* **Task prompt**: Please write out exactly the lines of the data below from the line holding "19) (S)-3-Hydroxyoctanoyl-CoA <=>" through the line holding "20) 3-Oxooctanoyl-CoA <=>", and leave out the rest.

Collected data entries
· · · ·

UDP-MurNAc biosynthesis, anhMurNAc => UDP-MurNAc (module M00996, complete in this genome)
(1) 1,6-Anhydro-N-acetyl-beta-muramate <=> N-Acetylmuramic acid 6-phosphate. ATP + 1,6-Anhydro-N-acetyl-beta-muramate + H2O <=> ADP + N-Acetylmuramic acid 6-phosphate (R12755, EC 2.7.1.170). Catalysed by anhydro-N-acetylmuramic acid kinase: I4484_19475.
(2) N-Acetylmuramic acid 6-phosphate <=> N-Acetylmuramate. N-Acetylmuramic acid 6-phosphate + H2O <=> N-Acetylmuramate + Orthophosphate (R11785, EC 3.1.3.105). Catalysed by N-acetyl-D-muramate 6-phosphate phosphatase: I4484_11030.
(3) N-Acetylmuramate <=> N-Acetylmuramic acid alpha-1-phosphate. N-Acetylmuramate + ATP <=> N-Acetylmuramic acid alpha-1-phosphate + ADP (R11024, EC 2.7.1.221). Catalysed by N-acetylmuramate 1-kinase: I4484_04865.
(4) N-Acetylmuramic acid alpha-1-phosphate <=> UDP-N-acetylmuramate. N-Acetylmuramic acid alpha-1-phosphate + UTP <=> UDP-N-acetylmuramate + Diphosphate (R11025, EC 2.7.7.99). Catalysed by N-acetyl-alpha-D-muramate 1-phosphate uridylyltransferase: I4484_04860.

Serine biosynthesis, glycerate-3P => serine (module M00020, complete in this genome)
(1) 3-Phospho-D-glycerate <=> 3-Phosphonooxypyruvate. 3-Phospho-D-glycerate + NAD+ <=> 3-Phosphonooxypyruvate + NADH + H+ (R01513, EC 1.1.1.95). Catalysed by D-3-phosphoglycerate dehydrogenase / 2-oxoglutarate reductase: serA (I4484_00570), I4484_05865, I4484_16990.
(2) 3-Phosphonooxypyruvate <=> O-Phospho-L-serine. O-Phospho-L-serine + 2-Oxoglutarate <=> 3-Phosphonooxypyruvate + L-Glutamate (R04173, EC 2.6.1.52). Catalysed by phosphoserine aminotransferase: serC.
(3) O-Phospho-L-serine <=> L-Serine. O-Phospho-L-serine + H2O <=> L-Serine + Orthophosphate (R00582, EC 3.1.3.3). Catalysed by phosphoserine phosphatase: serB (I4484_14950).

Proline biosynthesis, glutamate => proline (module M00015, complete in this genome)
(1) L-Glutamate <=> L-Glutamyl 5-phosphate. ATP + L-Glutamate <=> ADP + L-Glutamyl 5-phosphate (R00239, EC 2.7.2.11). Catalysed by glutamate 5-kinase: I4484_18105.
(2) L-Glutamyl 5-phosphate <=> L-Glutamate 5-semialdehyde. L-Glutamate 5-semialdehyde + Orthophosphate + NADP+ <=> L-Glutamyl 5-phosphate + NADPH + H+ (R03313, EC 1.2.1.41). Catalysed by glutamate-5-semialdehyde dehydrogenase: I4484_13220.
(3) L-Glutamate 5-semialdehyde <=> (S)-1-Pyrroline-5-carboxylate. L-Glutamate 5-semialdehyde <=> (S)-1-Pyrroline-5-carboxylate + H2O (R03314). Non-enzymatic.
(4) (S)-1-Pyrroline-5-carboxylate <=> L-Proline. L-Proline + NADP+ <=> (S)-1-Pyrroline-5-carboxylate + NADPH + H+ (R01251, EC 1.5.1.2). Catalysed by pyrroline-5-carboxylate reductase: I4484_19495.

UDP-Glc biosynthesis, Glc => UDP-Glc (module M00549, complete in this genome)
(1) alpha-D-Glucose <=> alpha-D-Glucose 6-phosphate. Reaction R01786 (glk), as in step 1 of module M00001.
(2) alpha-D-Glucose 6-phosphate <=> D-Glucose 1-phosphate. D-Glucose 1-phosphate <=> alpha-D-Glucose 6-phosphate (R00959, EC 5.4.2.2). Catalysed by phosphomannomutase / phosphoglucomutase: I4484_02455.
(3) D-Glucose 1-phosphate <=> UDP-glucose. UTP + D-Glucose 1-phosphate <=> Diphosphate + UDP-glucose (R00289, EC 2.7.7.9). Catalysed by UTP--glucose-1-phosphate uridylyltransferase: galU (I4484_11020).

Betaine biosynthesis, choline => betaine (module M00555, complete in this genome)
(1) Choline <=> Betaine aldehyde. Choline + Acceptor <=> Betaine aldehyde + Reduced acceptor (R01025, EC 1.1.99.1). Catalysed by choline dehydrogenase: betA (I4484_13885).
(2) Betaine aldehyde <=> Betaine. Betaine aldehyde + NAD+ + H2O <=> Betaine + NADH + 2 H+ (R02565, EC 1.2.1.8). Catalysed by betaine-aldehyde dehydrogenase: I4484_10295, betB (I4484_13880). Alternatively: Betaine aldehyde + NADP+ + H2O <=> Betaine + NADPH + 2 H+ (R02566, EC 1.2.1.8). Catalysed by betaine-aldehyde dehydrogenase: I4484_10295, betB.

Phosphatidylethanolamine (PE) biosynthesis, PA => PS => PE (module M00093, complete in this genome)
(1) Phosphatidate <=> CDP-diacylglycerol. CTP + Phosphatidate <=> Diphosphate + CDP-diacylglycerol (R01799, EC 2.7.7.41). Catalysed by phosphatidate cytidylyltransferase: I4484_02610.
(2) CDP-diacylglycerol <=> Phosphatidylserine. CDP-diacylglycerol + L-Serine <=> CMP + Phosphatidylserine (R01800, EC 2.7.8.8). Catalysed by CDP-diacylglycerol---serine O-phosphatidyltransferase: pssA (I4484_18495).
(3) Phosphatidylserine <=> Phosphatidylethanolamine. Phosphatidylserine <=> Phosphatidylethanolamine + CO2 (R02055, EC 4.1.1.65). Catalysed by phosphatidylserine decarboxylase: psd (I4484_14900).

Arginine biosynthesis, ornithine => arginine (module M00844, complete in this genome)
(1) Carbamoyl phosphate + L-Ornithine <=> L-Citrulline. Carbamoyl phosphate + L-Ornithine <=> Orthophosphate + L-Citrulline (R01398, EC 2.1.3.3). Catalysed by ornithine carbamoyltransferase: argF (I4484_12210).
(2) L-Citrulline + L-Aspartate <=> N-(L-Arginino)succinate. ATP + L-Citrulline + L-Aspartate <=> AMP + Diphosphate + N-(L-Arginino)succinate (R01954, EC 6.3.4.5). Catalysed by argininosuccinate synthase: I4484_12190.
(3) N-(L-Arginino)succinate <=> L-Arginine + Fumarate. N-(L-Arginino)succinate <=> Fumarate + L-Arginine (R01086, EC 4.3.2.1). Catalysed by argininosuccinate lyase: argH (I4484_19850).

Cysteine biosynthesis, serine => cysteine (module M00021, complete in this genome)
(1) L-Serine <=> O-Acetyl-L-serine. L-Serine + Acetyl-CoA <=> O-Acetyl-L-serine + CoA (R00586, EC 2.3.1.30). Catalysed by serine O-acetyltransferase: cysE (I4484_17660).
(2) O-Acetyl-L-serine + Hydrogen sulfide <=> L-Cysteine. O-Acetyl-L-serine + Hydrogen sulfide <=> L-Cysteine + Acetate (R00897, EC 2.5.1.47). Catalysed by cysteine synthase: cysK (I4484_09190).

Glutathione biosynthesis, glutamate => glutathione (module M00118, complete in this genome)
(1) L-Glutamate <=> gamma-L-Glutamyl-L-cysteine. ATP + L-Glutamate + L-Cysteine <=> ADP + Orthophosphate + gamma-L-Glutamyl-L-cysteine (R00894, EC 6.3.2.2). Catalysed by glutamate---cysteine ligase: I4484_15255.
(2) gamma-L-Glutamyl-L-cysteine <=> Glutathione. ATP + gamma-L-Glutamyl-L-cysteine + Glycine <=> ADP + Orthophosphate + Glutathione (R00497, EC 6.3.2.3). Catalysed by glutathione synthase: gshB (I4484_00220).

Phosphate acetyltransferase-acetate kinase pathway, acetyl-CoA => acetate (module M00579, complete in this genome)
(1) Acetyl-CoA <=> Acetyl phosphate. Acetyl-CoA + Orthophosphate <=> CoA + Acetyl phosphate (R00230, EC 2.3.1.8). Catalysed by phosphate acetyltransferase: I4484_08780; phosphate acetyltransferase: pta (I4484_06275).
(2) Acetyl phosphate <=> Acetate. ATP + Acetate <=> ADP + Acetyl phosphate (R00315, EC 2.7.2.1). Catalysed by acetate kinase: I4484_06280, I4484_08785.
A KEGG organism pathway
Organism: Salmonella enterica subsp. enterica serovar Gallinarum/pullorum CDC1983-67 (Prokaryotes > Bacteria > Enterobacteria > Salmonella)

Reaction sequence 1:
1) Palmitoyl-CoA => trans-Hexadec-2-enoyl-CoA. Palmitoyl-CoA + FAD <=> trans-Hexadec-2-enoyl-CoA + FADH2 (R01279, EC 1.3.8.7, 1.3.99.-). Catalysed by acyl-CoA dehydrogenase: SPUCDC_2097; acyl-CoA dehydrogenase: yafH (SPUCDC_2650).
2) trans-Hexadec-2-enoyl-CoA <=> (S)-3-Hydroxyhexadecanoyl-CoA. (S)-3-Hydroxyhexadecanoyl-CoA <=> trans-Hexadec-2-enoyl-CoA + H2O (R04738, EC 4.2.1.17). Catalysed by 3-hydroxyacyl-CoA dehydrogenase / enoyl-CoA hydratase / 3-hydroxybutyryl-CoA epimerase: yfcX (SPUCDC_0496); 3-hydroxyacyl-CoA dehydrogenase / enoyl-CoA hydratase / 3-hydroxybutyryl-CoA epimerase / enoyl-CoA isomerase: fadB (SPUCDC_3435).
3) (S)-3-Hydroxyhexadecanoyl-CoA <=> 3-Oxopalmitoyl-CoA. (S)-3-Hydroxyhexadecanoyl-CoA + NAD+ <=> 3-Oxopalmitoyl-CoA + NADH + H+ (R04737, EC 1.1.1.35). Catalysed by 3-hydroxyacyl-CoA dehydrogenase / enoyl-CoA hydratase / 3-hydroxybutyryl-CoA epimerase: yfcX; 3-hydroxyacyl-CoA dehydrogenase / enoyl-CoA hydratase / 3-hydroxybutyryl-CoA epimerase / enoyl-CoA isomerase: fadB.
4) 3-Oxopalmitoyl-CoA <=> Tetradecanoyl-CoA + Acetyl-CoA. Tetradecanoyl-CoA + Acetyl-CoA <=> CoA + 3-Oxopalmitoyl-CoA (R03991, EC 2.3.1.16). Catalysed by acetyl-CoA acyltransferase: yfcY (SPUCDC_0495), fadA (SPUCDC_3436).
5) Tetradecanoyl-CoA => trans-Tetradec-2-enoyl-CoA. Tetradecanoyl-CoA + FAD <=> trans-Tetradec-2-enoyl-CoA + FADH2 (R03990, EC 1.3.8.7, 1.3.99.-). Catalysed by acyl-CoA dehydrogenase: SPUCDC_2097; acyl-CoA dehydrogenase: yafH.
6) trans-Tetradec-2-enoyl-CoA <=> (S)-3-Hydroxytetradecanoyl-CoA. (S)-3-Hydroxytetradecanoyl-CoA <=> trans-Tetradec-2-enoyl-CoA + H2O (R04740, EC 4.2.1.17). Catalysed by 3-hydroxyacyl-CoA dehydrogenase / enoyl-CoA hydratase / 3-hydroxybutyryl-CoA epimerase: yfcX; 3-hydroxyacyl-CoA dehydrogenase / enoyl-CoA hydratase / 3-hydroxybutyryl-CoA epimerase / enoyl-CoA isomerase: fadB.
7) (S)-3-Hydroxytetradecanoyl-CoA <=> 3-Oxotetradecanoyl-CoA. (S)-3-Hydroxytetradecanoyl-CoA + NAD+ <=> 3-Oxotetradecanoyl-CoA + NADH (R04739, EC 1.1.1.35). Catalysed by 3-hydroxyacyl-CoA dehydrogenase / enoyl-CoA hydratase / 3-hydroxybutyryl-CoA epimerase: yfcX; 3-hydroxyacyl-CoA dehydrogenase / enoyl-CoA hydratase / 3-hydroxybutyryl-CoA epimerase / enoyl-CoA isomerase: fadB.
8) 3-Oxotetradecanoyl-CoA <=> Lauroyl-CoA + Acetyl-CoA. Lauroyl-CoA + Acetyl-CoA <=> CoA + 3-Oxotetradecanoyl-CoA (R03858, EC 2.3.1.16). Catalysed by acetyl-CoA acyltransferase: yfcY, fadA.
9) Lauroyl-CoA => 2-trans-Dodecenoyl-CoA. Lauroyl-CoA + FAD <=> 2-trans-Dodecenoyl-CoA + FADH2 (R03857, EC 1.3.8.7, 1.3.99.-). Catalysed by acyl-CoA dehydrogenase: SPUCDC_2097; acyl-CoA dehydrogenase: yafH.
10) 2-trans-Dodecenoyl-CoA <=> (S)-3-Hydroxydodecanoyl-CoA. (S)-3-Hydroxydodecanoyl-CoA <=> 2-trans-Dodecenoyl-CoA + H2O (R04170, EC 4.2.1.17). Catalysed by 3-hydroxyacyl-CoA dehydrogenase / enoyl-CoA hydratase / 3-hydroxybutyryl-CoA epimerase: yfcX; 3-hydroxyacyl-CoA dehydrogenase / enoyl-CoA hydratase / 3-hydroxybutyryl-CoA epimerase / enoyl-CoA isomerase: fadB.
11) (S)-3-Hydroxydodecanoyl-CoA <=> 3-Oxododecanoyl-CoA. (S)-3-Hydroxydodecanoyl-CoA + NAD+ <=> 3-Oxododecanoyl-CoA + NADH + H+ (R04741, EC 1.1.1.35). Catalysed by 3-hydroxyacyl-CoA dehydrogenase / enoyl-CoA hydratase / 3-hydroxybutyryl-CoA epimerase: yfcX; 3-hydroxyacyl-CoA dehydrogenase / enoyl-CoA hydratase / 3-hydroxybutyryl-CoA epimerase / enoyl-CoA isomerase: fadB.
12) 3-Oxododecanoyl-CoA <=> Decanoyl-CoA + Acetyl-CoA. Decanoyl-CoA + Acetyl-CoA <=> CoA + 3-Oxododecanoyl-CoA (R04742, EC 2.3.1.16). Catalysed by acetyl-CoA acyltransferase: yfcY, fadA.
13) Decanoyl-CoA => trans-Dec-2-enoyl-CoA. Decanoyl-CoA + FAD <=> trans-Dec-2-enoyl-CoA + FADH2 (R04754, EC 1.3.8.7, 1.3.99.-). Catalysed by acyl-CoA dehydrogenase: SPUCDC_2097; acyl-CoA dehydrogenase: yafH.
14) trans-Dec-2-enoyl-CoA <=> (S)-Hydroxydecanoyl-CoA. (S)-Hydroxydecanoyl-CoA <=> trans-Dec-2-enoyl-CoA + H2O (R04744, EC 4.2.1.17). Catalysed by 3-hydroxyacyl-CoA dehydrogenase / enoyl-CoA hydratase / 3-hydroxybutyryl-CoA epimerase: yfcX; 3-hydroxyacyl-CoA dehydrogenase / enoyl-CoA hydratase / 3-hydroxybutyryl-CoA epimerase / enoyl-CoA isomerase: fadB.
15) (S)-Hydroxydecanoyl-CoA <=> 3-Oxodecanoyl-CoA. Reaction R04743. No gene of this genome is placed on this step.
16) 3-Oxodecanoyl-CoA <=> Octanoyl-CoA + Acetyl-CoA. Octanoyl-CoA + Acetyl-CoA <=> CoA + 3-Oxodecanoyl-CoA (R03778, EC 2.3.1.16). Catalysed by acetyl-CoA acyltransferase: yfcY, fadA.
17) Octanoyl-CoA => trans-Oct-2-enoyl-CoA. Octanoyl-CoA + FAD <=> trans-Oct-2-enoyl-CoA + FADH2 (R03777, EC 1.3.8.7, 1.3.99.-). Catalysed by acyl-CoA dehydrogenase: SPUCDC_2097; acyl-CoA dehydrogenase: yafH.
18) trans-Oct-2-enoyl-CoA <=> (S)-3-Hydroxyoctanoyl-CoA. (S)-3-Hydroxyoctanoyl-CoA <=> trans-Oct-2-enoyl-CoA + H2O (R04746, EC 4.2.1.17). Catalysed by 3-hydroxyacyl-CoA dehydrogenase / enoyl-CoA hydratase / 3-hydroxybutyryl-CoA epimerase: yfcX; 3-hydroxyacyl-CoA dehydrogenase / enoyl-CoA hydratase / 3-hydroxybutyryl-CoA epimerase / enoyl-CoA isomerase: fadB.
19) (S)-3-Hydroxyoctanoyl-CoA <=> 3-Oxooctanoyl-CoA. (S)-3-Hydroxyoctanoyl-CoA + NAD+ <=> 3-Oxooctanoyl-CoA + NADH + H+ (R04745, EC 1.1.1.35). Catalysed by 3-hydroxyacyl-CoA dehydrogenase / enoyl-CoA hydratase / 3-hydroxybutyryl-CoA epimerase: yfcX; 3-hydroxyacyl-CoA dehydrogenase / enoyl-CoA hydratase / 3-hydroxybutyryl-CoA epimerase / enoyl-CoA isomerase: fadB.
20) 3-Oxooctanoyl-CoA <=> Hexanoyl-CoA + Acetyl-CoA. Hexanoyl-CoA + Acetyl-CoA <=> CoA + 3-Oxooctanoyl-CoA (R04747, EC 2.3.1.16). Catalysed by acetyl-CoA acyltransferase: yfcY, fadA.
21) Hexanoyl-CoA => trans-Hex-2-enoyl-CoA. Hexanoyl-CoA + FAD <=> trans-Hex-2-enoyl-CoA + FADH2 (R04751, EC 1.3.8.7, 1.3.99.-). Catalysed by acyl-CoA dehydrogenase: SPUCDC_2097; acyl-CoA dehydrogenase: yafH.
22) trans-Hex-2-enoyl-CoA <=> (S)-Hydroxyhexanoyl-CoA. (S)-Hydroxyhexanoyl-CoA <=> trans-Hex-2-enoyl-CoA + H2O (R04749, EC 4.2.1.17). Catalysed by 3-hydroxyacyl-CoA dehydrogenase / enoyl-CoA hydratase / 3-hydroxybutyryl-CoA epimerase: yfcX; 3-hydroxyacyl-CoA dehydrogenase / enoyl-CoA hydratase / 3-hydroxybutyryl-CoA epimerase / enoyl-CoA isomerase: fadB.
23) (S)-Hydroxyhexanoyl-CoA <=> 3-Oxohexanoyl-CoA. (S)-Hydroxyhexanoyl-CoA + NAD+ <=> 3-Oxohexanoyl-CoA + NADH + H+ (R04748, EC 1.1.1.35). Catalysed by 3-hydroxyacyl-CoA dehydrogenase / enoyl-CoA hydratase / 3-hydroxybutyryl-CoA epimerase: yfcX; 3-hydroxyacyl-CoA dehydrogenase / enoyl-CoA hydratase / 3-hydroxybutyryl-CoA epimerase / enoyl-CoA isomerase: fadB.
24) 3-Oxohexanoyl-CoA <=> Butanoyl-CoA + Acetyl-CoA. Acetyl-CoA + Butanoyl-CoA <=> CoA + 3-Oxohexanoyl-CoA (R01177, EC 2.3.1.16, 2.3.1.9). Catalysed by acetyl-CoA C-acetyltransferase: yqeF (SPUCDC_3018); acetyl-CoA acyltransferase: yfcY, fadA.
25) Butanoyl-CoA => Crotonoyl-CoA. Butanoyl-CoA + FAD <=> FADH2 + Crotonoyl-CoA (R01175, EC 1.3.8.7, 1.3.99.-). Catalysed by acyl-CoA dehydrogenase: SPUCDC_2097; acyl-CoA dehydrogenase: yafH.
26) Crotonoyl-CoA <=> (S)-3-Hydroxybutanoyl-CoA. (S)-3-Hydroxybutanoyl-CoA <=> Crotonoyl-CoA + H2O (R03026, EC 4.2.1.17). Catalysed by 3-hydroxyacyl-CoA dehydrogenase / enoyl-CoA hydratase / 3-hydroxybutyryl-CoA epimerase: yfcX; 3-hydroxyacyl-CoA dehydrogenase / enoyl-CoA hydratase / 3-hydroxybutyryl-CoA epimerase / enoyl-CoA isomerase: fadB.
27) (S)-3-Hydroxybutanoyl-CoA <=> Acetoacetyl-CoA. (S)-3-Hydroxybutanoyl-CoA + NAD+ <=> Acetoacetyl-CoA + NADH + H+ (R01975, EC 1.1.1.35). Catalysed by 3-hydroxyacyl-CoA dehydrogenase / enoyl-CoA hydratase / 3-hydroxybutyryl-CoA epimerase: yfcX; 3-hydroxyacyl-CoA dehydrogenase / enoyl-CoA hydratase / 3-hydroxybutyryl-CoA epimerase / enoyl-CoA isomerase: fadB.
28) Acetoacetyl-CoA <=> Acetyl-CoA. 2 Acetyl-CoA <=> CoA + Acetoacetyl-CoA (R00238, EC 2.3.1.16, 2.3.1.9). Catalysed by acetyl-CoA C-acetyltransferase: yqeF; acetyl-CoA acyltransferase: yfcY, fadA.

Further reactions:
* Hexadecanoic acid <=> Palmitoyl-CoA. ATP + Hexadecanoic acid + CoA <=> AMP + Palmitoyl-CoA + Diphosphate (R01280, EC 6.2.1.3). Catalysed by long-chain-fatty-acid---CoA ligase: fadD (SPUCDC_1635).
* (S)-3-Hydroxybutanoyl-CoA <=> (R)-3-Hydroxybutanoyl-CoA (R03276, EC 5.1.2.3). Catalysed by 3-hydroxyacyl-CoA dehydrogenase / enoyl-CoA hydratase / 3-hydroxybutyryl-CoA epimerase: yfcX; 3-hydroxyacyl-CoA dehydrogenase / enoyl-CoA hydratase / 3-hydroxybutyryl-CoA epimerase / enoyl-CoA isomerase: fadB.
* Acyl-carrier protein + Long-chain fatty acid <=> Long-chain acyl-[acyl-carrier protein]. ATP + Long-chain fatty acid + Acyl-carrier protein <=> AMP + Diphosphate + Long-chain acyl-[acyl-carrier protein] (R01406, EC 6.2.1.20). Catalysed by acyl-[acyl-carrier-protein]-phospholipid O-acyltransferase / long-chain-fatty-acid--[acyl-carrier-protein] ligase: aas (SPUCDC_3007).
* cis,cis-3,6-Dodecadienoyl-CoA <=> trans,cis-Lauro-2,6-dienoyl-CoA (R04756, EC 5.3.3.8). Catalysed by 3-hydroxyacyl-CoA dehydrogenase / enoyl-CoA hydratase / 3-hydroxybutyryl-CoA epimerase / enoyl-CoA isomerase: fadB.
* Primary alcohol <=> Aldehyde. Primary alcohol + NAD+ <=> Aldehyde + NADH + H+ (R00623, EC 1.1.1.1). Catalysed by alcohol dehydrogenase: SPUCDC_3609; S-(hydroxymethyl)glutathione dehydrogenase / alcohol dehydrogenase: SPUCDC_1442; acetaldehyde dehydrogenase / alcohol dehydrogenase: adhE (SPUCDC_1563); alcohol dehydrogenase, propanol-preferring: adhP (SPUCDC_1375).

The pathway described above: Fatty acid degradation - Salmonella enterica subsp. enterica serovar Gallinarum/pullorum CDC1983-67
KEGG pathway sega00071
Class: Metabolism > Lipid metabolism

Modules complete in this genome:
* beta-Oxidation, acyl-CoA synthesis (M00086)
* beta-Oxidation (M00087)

· · · ·

* **Expected answer**:
19) (S)-3-Hydroxyoctanoyl-CoA <=> 3-Oxooctanoyl-CoA. (S)-3-Hydroxyoctanoyl-CoA + NAD+ <=> 3-Oxooctanoyl-CoA + NADH + H+ (R04745, EC 1.1.1.35). Catalysed by 3-hydroxyacyl-CoA dehydrogenase / enoyl-CoA hydratase / 3-hydroxybutyryl-CoA epimerase: yfcX; 3-hydroxyacyl-CoA dehydrogenase / enoyl-CoA hydratase / 3-hydroxybutyryl-CoA epimerase / enoyl-CoA isomerase: fadB.
20) 3-Oxooctanoyl-CoA <=> Hexanoyl-CoA + Acetyl-CoA. Hexanoyl-CoA + Acetyl-CoA <=> CoA + 3-Oxooctanoyl-CoA (R04747, EC 2.3.1.16). Catalysed by acetyl-CoA acyltransferase: yfcY, fadA.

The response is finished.